The saga of Dan Plesch’s struggle to access the records that inform his 2018 book, Human Rights After Hitler, is nearly as dramatic and compelling as the story he tells of the United Nations War Crimes Commission (UNWCC). For over a half century after they were created, the copious records of the Commission lay virtually untouched by researchers. Those who wished to access them needed to obtain permission from both the United Nations (UN) secretary general and their own national government before they were allowed even restricted access. Plesch describes a research trip in which he was not allowed to take notes or to dictate to assistants, and was only able to record his recollections of the documents later, from a coffee shop down the street. Thanks to his persistent efforts, the records of the Commission were made available to the public by Ambassador Samantha Power in 2014. Plesch draws out narrative threads from these eight thousand cases that are equal parts exciting in their forward-thinking jurisprudence and frustrating in their decades-long absence from the legal and historical record.
The UNWCC was created in 1942, in the midst of World War II, through an agreement between seventeen of the Allied nations; it represented the first multinational agreement that sought a means to deal with international war crimes. Although it has been overshadowed by the more public and dramatic Nuremberg trials in most discussions of post-war international justice, the UNWCC did crucially important work to define and apply international law, ultimately charging over thirty-six thousand individuals with war crimes over its short existence. Human Rights After Hitler reconstructs the complex web of actors and organizations working alongside local courts to devise charges, gather evidence, and prosecute war criminals, both during and after the war. The UNWCC, Plesch argues, laid the groundwork that should inform our modern system of international law, pioneering “international criminal justice practices concerning sexual violence, head of state immunity, conspiracy, and many other issues of relevance in the twenty-first century” (1).
Plesch seeks to highlight the precedents that could have been useful in more recent war crimes trials, and offers suggestions for how the lost history of the UNWCC might be assimilated into current international law. The book combines strands of history with discussions of the modern-day prosecution of human rights violations. At times, the strands diverge widely, making certain chapters much more interesting for the legal theorist or human rights activist than for the historian, and spreading historical arguments haphazardly throughout the chapters. Nonetheless, Plesch provides several key interventions in Holocaust history, offering clear evidence that both the United States and the United Kingdom were aware of the Nazi genocide, its location, and its methods by the middle of the war.

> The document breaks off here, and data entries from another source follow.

Column: 41467_2022_32627_MOESM6_ESM.xlsx-8_myeloid_subsets-gene_name_cDC2_CD1C
Caption: PCA, UMAP, and Leiden clustering independently for further analysis. For these analyses, the first **3**  Supplementary Data 3
Genes (495): ABI3 ACAA1 ACAP1 ACTB ACTG1 ACTR3 ADAM19 ADAM28 ADAM8 AFF3 AGPAT1 AHR AK2 AKR1B1 ALCAM ALDH2 ALG2 ALOX5AP APEX1 APMAP APPL1 AREG ARF6 ARHGAP5 ARHGDIB ARL4C ARL5A ARL6IP5 ATF3 ATIC ATP5F1C ATP5MC3 ATXN10 AXL BANF1 BBX BEX4 BHLHE40 BID BTF3 BUD23 BZW2 C1QBP CACNA2D3 CACYBP CALHM6 CALR CAMK1D CAT CCDC107 CCDC6 CCDC88A CCNB1IP1 CCND2 CCND3 CCNH CCR6 CCT2 CCT3 CCT4 CCT6A CCT7 CCT8 CD1C CD1D CD1E CD207 CD58 CD69 CD72 CD74 CD83 CD86 CDC123 CDC42SE2 CDK2AP2 CDKN1B CEACAM4 CEBPD CELF2 CFL1 CHAF1A CHCHD3 CHKA CHLSN CHPT1 CHST11 CIB1 CIITA CKLF CKS2 CLDND1 CLEC10A CLEC4A CLIC2 CLNS1A CMTM6 CNN2 COA4 COMMD8 COPS3 COTL1 COX5A COXFA4 COXFA4L3 CPVL CRYBG1 CSF2RA CSRNP1 CST3 CST7 CTNND1 CTSH CXCL16 CXCR4 CYB5R3 CYCS CYP2S1 CYRIB CYTIP DBI DBNDD2 DBNL DCK DCTPP1 DCXR DDIT4 DDOST DEF6 DEGS1 DENND1B DNAJC4 DNMT1 DOCK10 DUSP23 DUSP4 DUT ECHS1 EEF1A1 EEF1B2 EEF1G EIF2AK4 EIF3I EIF3L EIF4G3 ELMO1 ELOVL5 ENSA ENTPD1 ERH ETFA ETHE1 ETV3 FABP5 FAM162A FBL FCER1A FCGR2B FDFT1 FILIP1L FKBP5 FLT3 FYTTD1 GABARAPL2 GDI2 GGCT GLA GLIPR1 GLO1 GLRX3 GNG10 GPAT3 GPR157 GPR183 GPR35 GPRIN3 GSN GTF2B H2AZ2 HAVCR2 HCLS1 HERPUD1 HIC1 HINT1 HLA-DMA HLA-DMB HLA-DOA HLA-DPA1 HLA-DPB1 HLA-DQA1 HLA-DQA2 HLA-DQB1 HLA-DQB2 HLA-DRA HLA-DRB1 HLA-DRB5 HMGA1 HMGB1 HMGN1 HNRNPA0 HNRNPA1 HNRNPA3 HNRNPAB HNRNPF HNRNPLL HNRNPR HNRNPUL1 HPRT1 HPS5 HSP90AB1 HSPA8 HSPD1 HSPE1 IDH2 IFNGR1 IL13RA1 IL18 IL1R2 IL2RG IL4I1 IL7R ILF2 IMPA2 IMPDH2 INSIG1 IRF4 ISOC2 ITGB7 JAML KCNK6 KCNMB1 KHDRBS1 KLF4 LAGE3 LAMP3 LDHA LDHB LDLRAD4 LGALS2 LITAF LMNA LMNB1 LPCAT2 LPXN LSM2 LSM5 LSP1 LTB LYPLA1 MACROH2A1 MAFF MAGOH MALT1 MAP3K13 MAP3K8 MAP4K1 MAT2A MBOAT7 MCOLN2 MGST2 MIF MIF4GD MIS18BP1 MLEC MPC2 MRC1 MRPL13 MRPL18 MRPL3 MRPL55 MT-ND4L MTHFD2 MYL12A MZT2A MZT2B NAA10 NAP1L1 NBDY NDRG2 NDUFA12 NDUFS8 NDUFV1 NDUFV2 NECTIN2 NET1 NFATC2 NHP2 NME1 NME2 NOPCHAP1 NPM1 NR4A1 NR4A2 NR4A3 NUCKS1 NUCLEOLIN NUDT1 NXT1 OLA1 OPN3 OSTC PA2G4 PACSIN2 PAK1 PALLD PARM1 PCBD1 PDCL3 PDIA3 PEA15 PEBP1 PER1 PFDN2 PFN1 PHB1 PHB2 PKIB PLAC8 PLD4 PLGRKT PLSCR1 PNN POLR2E POLR2G PON2 PPA1 PPA2 PPHLN1 PPIA PPIB PPIH PPM1G PPP1R14A PRCP PRDX6 PRMT1 PRMT2 PRMT9 PSIP1 PSMA1 PSMA3 PSMA6 PSMD8 PSMG2 PSTPIP2 PTGER4 PTMA PTMS PTPN1 PTRHD1 RALA RAN RANBP1 RAP1A RASSF5 RBBP4 RBM3 RBMX REL REV3L RFTN1 RGCC RGS1 RGS10 RHEB RHOC RHOF RIPK2 RNASE6 RNASEH2B RPL10 RPL10A RPL14 RPL15 RPL18A RPL23A RPL27A RPL3 RPL35 RPL4 RPL5 RPL7A RPL8 RPLP0 RPS16 RPS17 RPS18 RPS19 RPS2 RPS23 RPS25 RPS3 RPS3A RPS4X RPS5 RPS6 RPS7 RPSA RSU1 RTF2 RTRAF RUNX3 S100B SAMHD1 SAMM50 SARAF SATB1 SEC13 SEPTIN6 SEPTIN7 SERBP1 SET SGK1 SINHCAF SKIL SLAMF8 SLC25A39 SLC25A5 SLC38A1 SLC8A1 SMARCC1 SNRPA SNRPA1 SNRPD1 SNRPD3 SNRPF SNX20 SNX8 SPATS2L SPIB SPINT1 SPINT2 SRP9 SRSF2 SRSF7 SRSF9 SSBP1 SSR1 ST14 STK17B STK38L STK4 STOML2 STRAP SUB1 SUMO2 SUMO3 SUSD3 SYAP1 SYNGR2 SYTL3 TAF10 TAGLN2 TAMALIN TCTN3 TES THOC7 TIMM17A TIPARP TMEM109 TMEM123 TMEM14B TMEM14C TMEM230 TMEM273 TMSB10 TMSB4X TOMM22 TOMM34 TOR3A TP53I13 TPI1 TPM4 TTC19 TUBA1B TXNL1 UBE2A UBE2E2 UBE2I UBE2N UBE2V1 UCHL3 UCP2 UFC1 UVRAG VDAC1 VDAC3 VOPP1 VPS29 VPS35 YIF1B YPEL5 YWHAH YWHAQ ZFP36

Column: 41467_2022_32627_MOESM6_ESM.xlsx-8_myeloid_subsets-gene_name_pDC_LILRA4
Caption: PCA, UMAP, and Leiden clustering independently for further analysis. For these analyses, the first **3**  Supplementary Data 3
Genes (482): A1BG ABCE1 ABHD15 ACAP1 ACTN4 ADA ADAM19 AEBP1 AFF3 AGPAT5 AHCY AHI1 AKAP13 AKAP9 AKNA AKR1C3 ALG2 ALOX5AP AMZ2 ANAPC16 ANKRD11 ANKRD12 ANKRD53 AP3S1 APEX1 APP AREG ARHGEF7 ARL4C ATF5 ATG101 ATG12 ATP13A2 ATP2A3 B4GALT1 BAG1 BANP BCL11A BCL2L11 BHLHE40 BLNK BRD2 BTAF1 BTG2 C11orf58 C12orf57 C12orf75 CALCRL CARD11 CAT CBFA2T3 CBX4 CCDC186 CCDC50 CCDC69 CCDC88A CCND3 CD164 CD2AP CD320 CD47 CD74 CD99 CDK2AP2 CENPC CERS6 CHAF1A CHCHD2 CHD9 CHPF CIITA CIRBP CLEC4C CLIC3 CLINT1 CLN8 COBLL1 COMMD6 CORO1C CREB3L2 CREM CSF2RB CTNS CXCR3 CXCR4 CXXC5 CYB561A3 CYFIP2 DAAM1 DBI DCK DCPS DDAH2 DDIT4 DDX24 DDX5 DERL3 DHRS7 DIPK2A DNAJB9 DNAJC4 DRD4 DSTN DUSP22 DUSP5 EDEM1 EEF1A1 EEF1B2 EEF1G EEF2 EGLN3 EIF1AX EIF2AK4 EIF4A3 EIF5 EMB ENTPD7 EPC1 ERCC1 ERN1 ERP29 ETV3 ETV6 EZR FAABTP FAM177A1 FAM53C FBXW11 FCHSD2 FKBP2 FLNB FNBP4 FUT7 FUZ FYTTD1 G3BP2 GAB1 GABARAPL2 GAPT GAS6 GCC2 GGA2 GLO1 GNA15 GNAS GNG7 GNL3 GORASP2 GPR183 GPR65 GRAMD1B GRAMD4 GRSF1 GTF2I GTPBP1 GZMB H1-2 H1-3 H2AC6 H2AX H2AZ2 H2BC12 H3-3B H4C3 HERPUD1 HIGD1A HINT1 HIVEP1 HLA-DQA1 HMGB1 HMGN1 HMGN3 HNRNPA0 HNRNPA1 HNRNPUL1 HSD17B12 HSP90B1 HVCN1 HYOU1 IDH3A IDI1 IDS IGF2R IGFLR1 IKZF1 IL2RG IL3RA INPP4A IQGAP2 IRF2BP2 IRF4 IRF7 IRF8 ISG20 ITGAE ITM2C JCHAIN JOSD1 KLF3 KPNA2 KRT10 KRT5 KTN1 LAMP5 LDHB LDLRAD4 LGMN LILRA4 LILRB4 LIME1 LMAN1 LPIN1 LRR1 LRRC26 LSM5 LTB MALT1 MAN2B1 MAP1A MAP4K1 MAPK1IP1L MAPKAPK2 MDFIC MDN1 MED26 MIF4GD MLEC MLF2 MOB1B MSL2 MX1 MYBL2 MYL12A MYL12B MZB1 N4BP2 N4BP2L1 NBDY NDUFC2 NDUFS5 NIBAN3 NIN NME4 NOP58 NOPCHAP1 NOTCH4 NPM1 NR3C1 NR4A3 NRDC NREP NRROS NSMCE3 NUCB2 NUCLEOLIN NUDT22 OCIAD2 ODC1 OFD1 OGT OPN3 OSTC OTULINL P2RX1 P2RY14 P2RY6 P4HB PACSIN1 PAIP1 PALD1 PARK7 PAXX PCM1 PEBP1 PFKFB2 PFKFB3 PHB1 PHEX PHYKPL PIK3CG PIM2 PLAAT3 PLAC8 PLD4 PLP2 PMEPA1 PNISR PNN POLB POLR2A PPIA PPIB PPM1G PPM1K PPP1R14A PPP1R14B PPP1R16B PPP1R2 PQBP1 PRMT9 PTBP3 PTCRA PTGDS PTP4A1 PTPN1 PTPRCAP PTPRS RAB11FIP1 RABAC1 RAC2 RALGAPA1 RAN RANBP2 RASD1 RASSF2 RBBP4 RBBP6 RBM39 RBM4 RBMX RELL1 RFTN1 RGS1 RGS13 RGS2 RHEX RNASE6 RNASET2 RNF11 RNF126 RNF138 RNF149 RNF5 RPL10A RPL13A RPL22L1 RPL23A RPL3 RPL37A RPL5 RPL6 RPL7A RPLP0 RPS12 RPS2 RPS23 RPS25 RPS27 RPS27A RPS28 RPS3 RPS3A RPS4X RPS5 RPS6 RPS6KA2 RPS6KA4 RPS8 RPSA RRBP1 RUBCN RUNX2 SARAF SBDS SCAMP5 SCN9A SCT SEC11C SEC61B SEC61G SEL1L3 SELENOF SELENOS SELL SELPLG SEMA7A SEPHS1 SEPTIN1 SEPTIN11 SEPTIN6 SEPTIN9 SERPINF1 SF1 SFPQ SFT2D2 SH3BP4 SH3TC1 SHD SIDT1 SIVA1 SKIL SLA2 SLAMF7 SLC15A4 SLC20A1 SLC25A29 SLC32A1 SLC38A1 SLC3A2 SLC44A2 SLC7A5 SMARCB1 SMC6 SMIM14 SMIM3 SMIM5 SMPD3 SNRPN SNX9 SOCS1 SOX4 SPCS1 SPIB SPINT2 SPN SPON2 SRD5A1 SRP14 SRPRA SRSF10 SRSF2 SRSF7 SSR4 ST6GALNAC4 STMN1 SUB1 SULF2 SUSD1 SYNGR2 TAMALIN TAX1BP3 TCF4 TCL1A THBD THEMIS2 TM9SF2 TMED10 TMED2 TMED9 TMEM109 TNFRSF21 TOMM20 TOX2 TP53I11 TP53I13 TPM2 TRABD TRAF4 TRAM1 TRIM22 TSEN54 TSPAN13 TSPAN3 TSPYL2 TTC3 TXN TXNL4A UBB UBE2D2 UBE2J1 UBXN4 UCP2 UGCG UNC93B1 USF2 USP11 UXT VASH2 VEGFB WDFY4 XBP1 YPEL5 YWHAZ ZBTB18 ZC3HAV1 ZDHHC17 ZFAT ZFP36L2 ZNF10 ZNF331 ZNF706 ZRANB2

However, Plesch’s greatest contribution may well be to the much-debated history of 20th-century human rights. The UNWCC archive allows him to focus the story of the modern human rights movement around the popular effort to define, record, and prosecute war crimes in every theater of World War II. He takes earlier historians to task for dismissing UN human rights efforts as one-sided or stillborn (199), and ultimately makes it difficult to dismiss the immediate postwar attempts to establish real, effective human rights norms. Continuing the work of historians who seek to decenter the West in the narrative of the creation of human rights norms, Plesch highlights the contributions of Chinese, Ethiopian, and Indian representatives and jurists.
As a counterpoint to discussions of torture, rape, and mass murder, Plesch points out the successes of governments in exile and civilian resisters in gathering and preserving evidence (97). These descriptions turn the story of the UN War Crimes Commission into a strangely hopeful reminder of just how much humans can endure without giving up on the possibility of survival, renewal, and justice. He notes that the story of the UNWCC should remind us that the Allies had the objective of “pursuing justice as well as victory” (3) from the war’s mid-point. His focus on examples that he has uncovered of the Commission’s possible lessons and legal precedents within the newly-opened archive provide a foundation for reinvigorating this pursuit in the modern day, when it is sorely needed once again.
Despite the optimism with which Plesch portrays the UNWCC’s advances, the book’s narrative becomes one of lost possibilities; the story of the UNWCC and its abrupt disintegration reveal the ways that Western politicians deliberately smothered a potentially viable system. While Plesch notes the damage caused by the State Department’s obstructionist tactics, he ultimately blames President Truman and Congressional anti-Communists for prioritizing anti-Communism over denazification. Rather than continuing the work of the Commission and seeking justice for all victims of the war, the US worked to shut down the UNWCC before its work was complete, and ultimately to bury the records of the proceedings, including German crimes and American wartime knowledge thereof, so deeply that the true story of the Commission could only come to light with significant effort some seventy years later.
If for only for this reason, it is hard to overstate the value of Plesch’s work to open the UNWCC, which will no doubt be a boon to historians and jurists alike. These records will drive future inquiries into the history of human rights, post-war European reconstruction, and the development of international law. Human Rights After Hitler represents a mere opening volley in the project to rethink the past and future of international war crime law, offering new precedents and a valuable model of international cooperation.
Rachel Feinmark is a historian of 20th century US labor, religion, and human rights.